张凯不以为然的笑着,喝了一口水:“这又没人。”
继续咧着大嘴笑道。
“况且就算有人那有怎么样,小何啊,你应该想清楚,我是什么人,跟我吧,保管你以后吃香喝辣的,你说是不是啊!”
何瑜眼神冷厉,似是没有听到他的话,轻挑起眉头。
“张主任女儿上幼儿园了吧。”
“对啊,怎么了?”
“要是她知道自己的爸爸是这副德行,会怎么样?”
张凯大吼一声,脸上的横肉为之一震。
“你敢!”
“你猜我敢不敢。”
何瑜眸光闪动,笑眯眯的看着男人。
张凯愣了一下,但很快反应过来嘲讽。
“我说啊,这破医院有什么好,没什么前途的,还不如来跟我,也不瞎你这美貌了。”
何瑜眉眼含笑。
“这话就当是张主任夸我了,茶你慢喝,我们都很忙。”
说完开门走了出去。
张凯看着她的纤细的背影,舔了舔满是死皮的双唇。
“我看你还要硬到什么时候。”
科室,陆洋柯看见何瑜面无表情的走了进来。
“这是怎么了?”
“张主任找我。”
“他找你?他找你干嘛?”
陆洋柯皱起眉,嫌恶的问道。
“尽说了些有的没的。”
何瑜揉了揉耳朵,怜惜的说道:“可怜我这耳朵,今天受苦了。
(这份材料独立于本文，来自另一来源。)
Aminofructose 6-phosphate <=> Iminoerythrose 4-phosphate. Aminofructose 6-phosphate + D-Ribose 5-phosphate <=> Iminoerythrose 4-phosphate + Sedoheptulose 7-phosphate (R06590, EC 2.2.1.1). Catalysed by transketolase: D805_1069.
AMP <=> ADP. ATP + AMP <=> 2 ADP (R00127, EC 2.7.4.3). Catalysed by adenylate kinase: adk (D805_1430).
IMP <=> 1-(5'-Phosphoribosyl)-5-formamido-4-imidazolecarboxamide. IMP + H2O <=> 1-(5'-Phosphoribosyl)-5-formamido-4-imidazolecarboxamide (R01127, EC 3.5.4.10). Catalysed by phosphoribosylaminoimidazolecarboxamide formyltransferase / IMP cyclohydrolase: purH (D805_1047).
IMP <=> Xanthosine 5'-phosphate. IMP + NAD+ + H2O <=> Xanthosine 5'-phosphate + NADH + H+ (R01130, EC 1.1.1.205). Catalysed by IMP dehydrogenase: D805_1007, D805_1294.
Xanthosine 5'-phosphate <=> Xanthine. Xanthosine 5'-phosphate + Diphosphate <=> Xanthine + 5-Phospho-alpha-D-ribose 1-diphosphate (R02142, EC 2.4.2.22, 2.4.2.8). Catalysed by hypoxanthine phosphoribosyltransferase: D805_1339; xanthine phosphoribosyltransferase: D805_0953.
Xanthosine 5'-phosphate <=> Xanthosine. Xanthosine 5'-phosphate + H2O <=> Xanthosine + Orthophosphate (R02719, EC 3.1.3.5). Catalysed by 5'-nucleotidase: D805_1604.
L-Asparagine <=> L-Aspartate. L-Asparagine + H2O <=> L-Aspartate + Ammonia (R00485, EC 3.5.1.1). Catalysed by L-asparaginase: D805_1568.
(S)-Lactate <=> Pyruvate. (S)-Lactate + NAD+ <=> Pyruvate + NADH + H+ (R00703, EC 1.1.1.27). Catalysed by L-lactate dehydrogenase: D805_0597.
Ethanol <=> Acetaldehyde. Ethanol + NAD+ <=> Acetaldehyde + NADH + H+ (R00754, EC 1.1.1.1). Catalysed by acetaldehyde dehydrogenase / alcohol dehydrogenase: D805_1455.
5-Phosphoribosylamine <=> 5-Phospho-alpha-D-ribose 1-diphosphate. 5-Phosphoribosylamine + Diphosphate + L-Glutamate <=> L-Glutamine + 5-Phospho-alpha-D-ribose 1-diphosphate + H2O (R01072, EC 2.4.2.14). Catalysed by amidophosphoribosyltransferase: D805_1202.
L-Leucine <=> 4-Methyl-2-oxopentanoate. L-Leucine + 2-Oxoglutarate <=> 4-Methyl-2-oxopentanoate + L-Glutamate (R01090, EC 2.6.1.42). Catalysed by branched-chain amino acid aminotransferase: D805_0990.
alpha-D-Glucose <=> beta-D-Glucose (R01602, EC 5.1.3.3). Catalysed by aldose 1-epimerase: D805_0666.
beta-D-Glucose <=> beta-D-Glucose 6-phosphate. Polyphosphate + beta-D-Glucose <=> Polyphosphate + beta-D-Glucose 6-phosphate (R02187, EC 2.7.1.63). Catalysed by polyphosphate glucokinase: D805_1788.
Apo-[acyl-carrier protein] <=> Acyl-carrier protein. CoA + Apo-[acyl-carrier protein] <=> Adenosine 3',5'-bisphosphate + Acyl-carrier protein (R01625, EC 2.7.8.7). Catalysed by holo-[acyl-carrier protein] synthase: D805_1515.
alpha-D-Glucose <=> alpha-D-Glucose 6-phosphate. Polyphosphate + alpha-D-Glucose <=> Polyphosphate + alpha-D-Glucose 6-phosphate (R02189, EC 2.7.1.63). Catalysed by polyphosphate glucokinase: D805_1788.
N-Acetylornithine <=> N-Acetyl-L-glutamate 5-semialdehyde. N-Acetylornithine + 2-Oxoglutarate <=> N-Acetyl-L-glutamate 5-semialdehyde + L-Glutamate (R02283, EC 2.6.1.11). Catalysed by acetylornithine/N-succinyldiaminopimelate aminotransferase: argD (D805_1761).
Prunasin <=> Mandelonitrile. Prunasin + H2O <=> Mandelonitrile + D-Glucose (R02558, EC 3.2.1.21). Catalysed by beta-glucosidase: D805_0495.
Prunasin <=> Amygdalin. Prunasin + D-Glucose <=> Amygdalin + H2O (R02985, EC 3.2.1.21). Catalysed by beta-glucosidase: D805_0495.
5-Phosphoribosylamine <=> 5'-Phosphoribosylglycinamide. ATP + 5-Phosphoribosylamine + Glycine <=> ADP + Orthophosphate + 5'-Phosphoribosylglycinamide (R04144, EC 6.3.4.13). Catalysed by phosphoribosylamine---glycine ligase: D805_1204.
5'-Phosphoribosyl-N-formylglycinamide <=> 2-(Formamido)-N1-(5'-phosphoribosyl)acetamidine. ATP + 5'-Phosphoribosyl-N-formylglycinamide + L-Glutamine + H2O <=> ADP + Orthophosphate + 2-(Formamido)-N1-(5'-phosphoribosyl)acetamidine + L-Glutamate (R04463, EC 6.3.5.3). Catalysed by phosphoribosylformylglycinamidine synthase: D805_1189.
2-(Formamido)-N1-(5'-phosphoribosyl)acetamidine <=> Aminoimidazole ribotide. ATP + 2-(Formamido)-N1-(5'-phosphoribosyl)acetamidine <=> ADP + Orthophosphate + Aminoimidazole ribotide (R04208, EC 6.3.3.1). Catalysed by phosphoribosylformylglycinamidine cyclo-ligase: D805_1203.
Aminoimidazole ribotide <=> 5-Carboxyamino-1-(5-phospho-D-ribosyl)imidazole. ATP + Aminoimidazole ribotide + HCO3- <=> ADP + Orthophosphate + 5-Carboxyamino-1-(5-phospho-D-ribosyl)imidazole (R07404, EC 6.3.4.18). Catalysed by 5-(carboxyamino)imidazole ribonucleotide synthase: D805_1211.
5-Carboxyamino-1-(5-phospho-D-ribosyl)imidazole <=> 1-(5-Phospho-D-ribosyl)-5-amino-4-imidazolecarboxylate (R07405, EC 5.4.99.18). Catalysed by 5-(carboxyamino)imidazole ribonucleotide mutase: D805_1212.
1-(5-Phospho-D-ribosyl)-5-amino-4-imidazolecarboxylate <=> 1-(5'-Phosphoribosyl)-5-amino-4-(N-succinocarboxamide)-imidazole. ATP + 1-(5-Phospho-D-ribosyl)-5-amino-4-imidazolecarboxylate + L-Aspartate <=> ADP + Orthophosphate + 1-(5'-Phosphoribosyl)-5-amino-4-(N-succinocarboxamide)-imidazole (R04591, EC 6.3.2.6). Catalysed by phosphoribosylaminoimidazole-succinocarboxamide synthase: D805_1188.
1-(5'-Phosphoribosyl)-5-amino-4-(N-succinocarboxamide)-imidazole <=> 1-(5'-Phosphoribosyl)-5-amino-4-imidazolecarboxamide. 1-(5'-Phosphoribosyl)-5-amino-4-(N-succinocarboxamide)-imidazole <=> Fumarate + 1-(5'-Phosphoribosyl)-5-amino-4-imidazolecarboxamide (R04559, EC 4.3.2.2). Catalysed by adenylosuccinate lyase: D805_1145.
1-(5'-Phosphoribosyl)-5-amino-4-imidazolecarboxamide <=> 1-(5'-Phosphoribosyl)-5-formamido-4-imidazolecarboxamide. 10-Formyltetrahydrofolate + 1-(5'-Phosphoribosyl)-5-amino-4-imidazolecarboxamide <=> Tetrahydrofolate + 1-(5'-Phosphoribosyl)-5-formamido-4-imidazolecarboxamide (R04560, EC 2.1.2.3). Catalysed by phosphoribosylaminoimidazolecarboxamide formyltransferase / IMP cyclohydrolase: purH.
5'-Phosphoribosylglycinamide <=> 5'-Phosphoribosyl-N-formylglycinamide. Formate + ATP + 5'-Phosphoribosylglycinamide <=> ADP + Orthophosphate + 5'-Phosphoribosyl-N-formylglycinamide (R06974, EC 6.3.1.21). Catalysed by phosphoribosylglycinamide formyltransferase 2: purT (D805_1187).
N6-Acetyl-LL-2,6-diaminoheptanedioate <=> N-Acetyl-L-2-amino-6-oxopimelate. N6-Acetyl-LL-2,6-diaminoheptanedioate + 2-Oxoglutarate <=> N-Acetyl-L-2-amino-6-oxopimelate + L-Glutamate (R04467, EC 2.6.1.-). Catalysed by aminotransferase: D805_0525.
Very-long-chain acyl-CoA <=> Very-long-chain alpha-carboxyacyl-CoA. ATP + Very-long-chain acyl-CoA + HCO3- <=> ADP + Orthophosphate + Very-long-chain alpha-carboxyacyl-CoA (R13256, EC 6.4.1.-). Catalysed by acetyl-CoA/propionyl-CoA/long-chain acyl-CoA carboxylase, biotin carboxylase, biotin carboxyl carrier protein: D805_1223, D805_1520.
Links Sinigrin and Sinigrin-6-phosphate. Sinigrin + Protein N(pi)-phospho-L-histidine <=> Sinigrin-6-phosphate + Protein histidine (R13791, EC 2.7.1.-). Catalysed by beta-glucoside PTS system EIICBA component: D805_1383.
UDP-glucose <=> D-Glucose 1-phosphate. UTP + D-Glucose 1-phosphate <=> Diphosphate + UDP-glucose (R00289, EC 2.7.7.9). Catalysed by UTP--glucose-1-phosphate uridylyltransferase: D805_1040.
D-Fructose <=> D-Fructose 6-phosphate. ATP + D-Fructose <=> ADP + D-Fructose 6-phosphate (R00760, EC 2.7.1.4). Catalysed by fructokinase: D805_0648.
Sucrose <=> D-Fructose. Sucrose + H2O <=> D-Fructose + D-Glucose (R00801, EC 3.2.1.20, 3.2.1.26). Catalysed by alpha-glucosidase: D805_0133, D805_1350; beta-fructofuranosidase: D805_0552, D805_1288.
Enzyme N6-(dihydrolipoyl)lysine + NAD+ <=> Enzyme N6-(lipoyl)lysine + NADH + H+ (R07618, EC 1.8.1.4). Catalysed by dihydrolipoyl dehydrogenase: D805_1779.

## Modules complete in this genome
Valine/isoleucine biosynthesis, pyruvate => valine / 2-oxobutanoate => isoleucine (M00019)
Threonine biosynthesis, aspartate => homoserine => threonine (M00018)
Leucine biosynthesis, 2-oxoisovalerate => 2-oxoisocaproate (M00432)
dTDP-L-Rha biosynthesis, Glc-1P => dTDP-L-Rha (M00793)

”
“还是要注意,他不正常。”
何瑜若有所思的点点头。
“放心。”
“对了,房子搬进去了吗,听你上次说是两个人合租,室友怎么样啊?”
陆洋柯巧妙的转移了话题。
何瑜皱着眉头,想到江焕的无礼行为,心里就来火,还得重新找房子,看了一眼陆洋柯,想着不能再麻烦他了。
笑着回应:“挺好啊!”
陆洋柯刚才看着她耐人寻味的表情还有些担心,现在听见她这样说一下子放心了不少。
“那就好。”
“铃铃铃——”
电话铃声响了起来。
何瑜面无表情的看着来电显示,心里冷笑:“速度还真快。”
然后转身对陆洋柯说道:“我接个电话。”
便走到外面的走廊上。
电话刚一接通,还不等何瑜说话,那头劈头盖脸的骂声便传过来,像是要挣破那层屏障。
“你发什么疯?”
何瑜的语气平静,像是在说一件很平常的事情。
“我跟王阚分手了。”
这一句话直接把何父的怒气值挑到最高,他双眼睁大,眼底的怒气似要冲出来。
“你凭什么跟人家分手?你在哪里工作人家都没有嫌弃你。你想想他帮了我们家多少,你妈死前就盼着你们结婚。”
何瑜再也忍不住,眼神闪过一丝狠厉,尖着嗓子喊道:“别提我妈!”
何父听到何瑜的话,瞳孔猛地一缩,下巴上的肉气得抖了抖。
“那你当年为什么没有救下她,你还算什么医生?”
何瑜紧紧咬住嘴唇,双眼通红。
“无论如何你不能跟王阚分手,要是敢分手我就没有你这个女儿!”
电话猛的挂断,整个世界都安静了下来,只留下何瑜在偷偷舔舐着伤口。
时间追溯到3年前。
手术室里,何瑜正紧张的做着手术,背后早已被汗水浸湿,因为躺在那里的不是别人,这是她的妈妈。
代川一脸担忧的看着她,就在刚才何母因为急性心梗送进了医院。
因为之前做过心脏搭桥手术,这场手术必定艰难,何瑜作为主刀医生,这一切都太残忍了。
尽管何瑜用尽了毕生所学,还是没有救回她的妈妈。
随着手术灯的熄灭,何瑜坐在地上喘不过气,脑海中妈妈的脸旁像电影画面一样,一帧帧的闪过。
耳朵一瞬间的失聪,反应过来只剩下仪器的嘀鸣声。
从前的一切,所有引以为傲的一切,都随着妈妈消迹了。
回忆戛然而止,何瑜失声痛哭,一下一下的掐着自己的手臂,直到通红也没有停下。